Rice said Pyongyang's reluctance to provide the declaration was holding up the six-party talks, which had to lay the groundwork for North Korea to dismantle its nuclear arsenal -- the final phase of its denuclearization effort which Washington wants concluded before Bush retires in January 2009.

"It is really time now for there to be movement on the declaration so that with that declaration we have, we can move forward on the next phase," Rice told reporters after talks with South Korean foreign minister with Yu Myung-Hwan.

"I think time and patience is running out," Yu warned.

"I hope North Korea will submit the declaration as soon as possible so as not to lose good timing," he said.

Rice said the declaration and any associated documents should show the full range of the North Korean nuclear programs and activities "so that there can be an effort to verify and to deal with anything that has happened concerning North Korean programs and proliferation and the like.

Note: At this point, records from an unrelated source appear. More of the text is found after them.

Organism: Musa acuminata
Source: MapMan bin assignment (PLAZA 5.0)

Genes assigned to this bin (2):
- Ma04_g14550
- Ma07_g28470

MapMan bin: RNA processing > RNA 3'-end processing > mRNA polyadenylation > Cleavage and Polyadenylation Specificity Factor (CPSF) complex > component Fip1
Identifier: 16.3.1.2.6
Parent terms: is a RNA processing > RNA 3'-end processing > mRNA polyadenylation > Cleavage and Polyadenylation Specificity Factor (CPSF) complex
Organism: Zoysia japonica ssp. nagirizaki
Source: MapMan bin assignment (PLAZA 5.0)

Genes assigned to this bin (1):
- Zjn_sc00078.1.g02440.1.sm.mkhc

MapMan bin: Carbohydrate metabolism > sorbitol metabolism > sorbitol dehydrogenase
Identifier: 3.5.2
Parent terms: is a Carbohydrate metabolism > sorbitol metabolism
KBase model GCF_000737515.1, a genome-scale metabolic model of Hymenobacter sp. APR13: subsystems with one or two reactions
The model file names no subsystems; reactions are grouped by the subsystem or pathway that their identifiers have in BiGG, VMH, KEGG or MetaCyc.

Benzoate degradation
1. (S)-3-Hydroxybutanoyl-CoA:NADP+ oxidoreductase, EC 1.1.1.157
   NADP + (S)-3-Hydroxybutyryl-CoA <=> NADPH + H+ + Acetoacetyl-CoA  (cytosol)
   Genes: N008_RS18195 and N008_RS07725

Cysteine Metabolism
1. Sulfate adenyltransferase
   H2O + ATP + GTP + Sulfate <=> Phosphate + PPi + GDP + H+ + APS  (cytosol)
   Genes: N008_RS15175 and N008_RS15170
2. O3-acetyl-L-serine:thiosulfate 2-amino-2-carboxyethyltransferase (reducing, L-cysteine-forming), EC 2.5.1.47, 2.5.1.49
   H2S2O3 + O-Acetyl-L-serine + trdrd => Acetate + H+ + Sulfite + L-Cysteine + trdox  (cytosol)
   Genes: N008_RS03955

superpathway of (Kdo)2-lipid A biosynthesis
1. D-arabinose-5-phosphate aldose-ketose-isomerase, EC 5.3.1.13
   D-Arabinose5-phosphate <=> D-Ribulose5-phosphate  (cytosol)
   Genes: N008_RS12025

(aminomethyl)phosphonate degradation
1. diphosphate phosphohydrolase, EC 3.6.1.1
   H2O + PPi => 2 Phosphate + H+  (cytosol)
   Genes: N008_RS06450

Methionine Metabolism
1. L-Serine hydro-lyase (adding homocysteine), EC 4.2.1.22
   L-Serine + Homocysteine <=> H2O + Cystathionine  (cytosol)
   Genes: N008_RS04695

Taurine and hypotaurine metabolism
1. ATP:acetate phosphotransferase, EC 2.7.2.1, 2.7.2.15
   ATP + Acetate <=> ADP + Acetylphosphate  (cytosol)
   Genes: N008_RS02865
2. acetyl-CoA:phosphate acetyltransferase, EC 2.3.1.8
   Phosphate + Acetyl-CoA <=> CoA + Acetylphosphate  (cytosol)
   Genes: N008_RS02855

Transport, Vacuolar
1. H2Ot5
   H2O [cytosol] => H2O [extracellular space]
2. GLUt2
   L-Glutamate [extracellular space] + H+ [extracellular space] <=> L-Glutamate [cytosol] + H+ [cytosol]
   Genes: N008_RS03000

Inositol phosphate metabolism
1. 1D-myo-Inositol 1-phosphate phosphohydrolase, EC 3.1.3.25
   H2O + Inositol 1-phosphate => Phosphate + L-Inositol  (cytosol)
   Genes: N008_RS08410 and N008_RS01565
2. 1D-myo-Inositol 4-phosphate phosphohydrolase, EC 3.1.3.25
   H2O + Inositol 4-phosphate => Phosphate + L-Inositol  (cytosol)
   Genes: N008_RS08410 and N008_RS01565

Purine and Pyrimidine Biosynthesis
1. dihydroorotic acid (menaquinone-8), EC 1.3.3.1
   S-Dihydroorotate + Menaquinone 8 => Orotate + Menaquinol 8  (cytosol)
   Genes: N008_RS10070 or N008_RS10620

Cyanoamino acid metabolism
1. (5-Glutamyl)-peptide:amino-acid 5-glutamyltransferase, EC 2.3.2.2
   L-Glutamate + L-3-Cyanoalanine <=> H2O + gamma-Glutamyl-beta-cyanoalanine  (cytosol)
   Genes: N008_RS13660

superpathway of phospholipid biosynthesis I (bacteria)
1. acyl-CoA:sn-glycerol-3-phosphate 1-O-acyltransferase, EC 2.3.1.15
   Glycerol-3-phosphate + strcoa => CoA + 1-octadecanoyl-sn-glycerol 3-phosphate  (cytosol)
   Genes: N008_RS10585 and N008_RS19235

Carbon fixation in photosynthetic organisms
1. Sedoheptulose 1,7-bisphosphate D-glyceraldehyde-3-phosphate-lyase, EC 4.1.2.-, 4.1.2.13
   Sedoheptulose 1,7-bisphosphate <=> Glycerone-phosphate + D-Erythrose4-phosphate  (cytosol)
   Genes: N008_RS07625 or N008_RS12275
2. D-Fructose 6-phosphate:D-glyceraldehyde-3-phosphate glycolaldehyde transferase, EC 2.2.1.1
   D-fructose-6-phosphate + Glyceraldehyde3-phosphate <=> D-Xylulose5-phosphate + D-Erythrose4-phosphate  (cytosol)
   Genes: N008_RS15520 or N008_RS15535
# Folate transport and metabolism - Acanthisitta chloris (rifleman)
KEGG pathway achl04981
Organism: Acanthisitta chloris (rifleman) (Eukaryotes > Animals > Birds > Passeriformes)
Class: Organismal Systems > Digestive system

Genes
- 103810521: putative N-acetylated-alpha-linked acidic dipeptidase [K14592; EC 3.4.17.21]
- SLC46A1 (103811978): LOW QUALITY PROTEIN: proton-coupled folate transporter [K14613]
- MTHFS (103797546): 5-formyltetrahydrofolate cyclo-ligase [K01934; EC 6.3.3.2]
- MTHFD1 (103804597): C-1-tetrahydrofolate synthase, cytoplasmic [K00288; EC 1.5.1.5, 3.5.4.9, 6.3.4.3]
- MTHFR (103807228): methylenetetrahydrofolate reductase [K25004; EC 1.5.1.53]
- SLC19A1 (103803044): LOW QUALITY PROTEIN: folate transporter 1 [K14609]
- ABCC3 (103804142): canalicular multispecific organic anion transporter 2 [K05667]
A KEGG organism pathway
Organism: Actinoalloteichus sp. GBA129-24 (Prokaryotes > Bacteria > Actinomycetota > Actinoalloteichus)

## Reactions
- L-Glutamate => L-Glutamyl 5-phosphate. ATP + L-Glutamate <=> ADP + L-Glutamyl 5-phosphate (R00239, EC 2.7.2.11). Catalysed by glutamate 5-kinase: UA75_08200.
- L-Glutamyl 5-phosphate => L-Glutamate 5-semialdehyde. L-Glutamate 5-semialdehyde + Orthophosphate + NADP+ <=> L-Glutamyl 5-phosphate + NADPH + H+ (R03313, EC 1.2.1.41). Catalysed by glutamate-5-semialdehyde dehydrogenase: UA75_08215.

Name of this pathway: Carbapenem biosynthesis - Actinoalloteichus sp. GBA129-24
KEGG pathway acti00332
Class: Metabolism > Biosynthesis of other secondary metabolites
# Lipid metabolism > fatty acid biosynthesis > mitochondrial fatty acid synthase (mtFAS) system > malonyl-CoA synthetase (mtMCS)

Organism: Ceratophyllum demersum
Source: MapMan bin assignment (PLAZA 5.0)

Genes assigned to this bin (1):
- CDE05G2910

Identifier: 5.1.5.3
Parent terms: is a Lipid metabolism > fatty acid biosynthesis > mitochondrial fatty acid synthase (mtFAS) system
# Tyrosine metabolism - Actinobacillus porcitonsillarum
KEGG pathway apor00350
Organism: Actinobacillus porcitonsillarum (Prokaryotes > Bacteria > other Gammaproteobacteria > Actinobacillus)
Class: Metabolism > Amino acid metabolism

## Reactions
  L-Tyrosine <=> 3-(4-Hydroxyphenyl)pyruvate. L-Tyrosine + 2-Oxoglutarate <=> 3-(4-Hydroxyphenyl)pyruvate + L-Glutamate (R00734, EC 2.6.1.1, 2.6.1.9). Catalysed by aspartate aminotransferase: DDU33_08385; histidinol-phosphate aminotransferase: DDU33_07735, DDU33_00335.
  3,4-Dihydroxyphenylethyleneglycol <=> 3,4-Dihydroxymandelaldehyde. 3,4-Dihydroxyphenylethyleneglycol + NAD+ <=> 3,4-Dihydroxymandelaldehyde + NADH + H+ (R04880, EC 1.1.1.1). Catalysed by acetaldehyde dehydrogenase / alcohol dehydrogenase: DDU33_06765.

"We've been concerned about North Korean proliferation for quite a long time. The six-party framework should be able to deal with this problem or these problems so that we can stay on course to the denuclearization of the Korean peninsula," she said.

The two ministers also discussed a proposed visa waiver program for South Koreans visiting the United States and agreed to expedite the process.

"I hope it will be done as quickly as possible, hopefully within this year," Yu said.

His Washington trip was also to prepare for an upcoming summit between Bush and South Korean presidents Lee Myung-Bak.

Lee, who took office last month, will meet Bush at Camp David from April 18-19, an encounter which Seoul hopes will strengthen the decades-old alliance.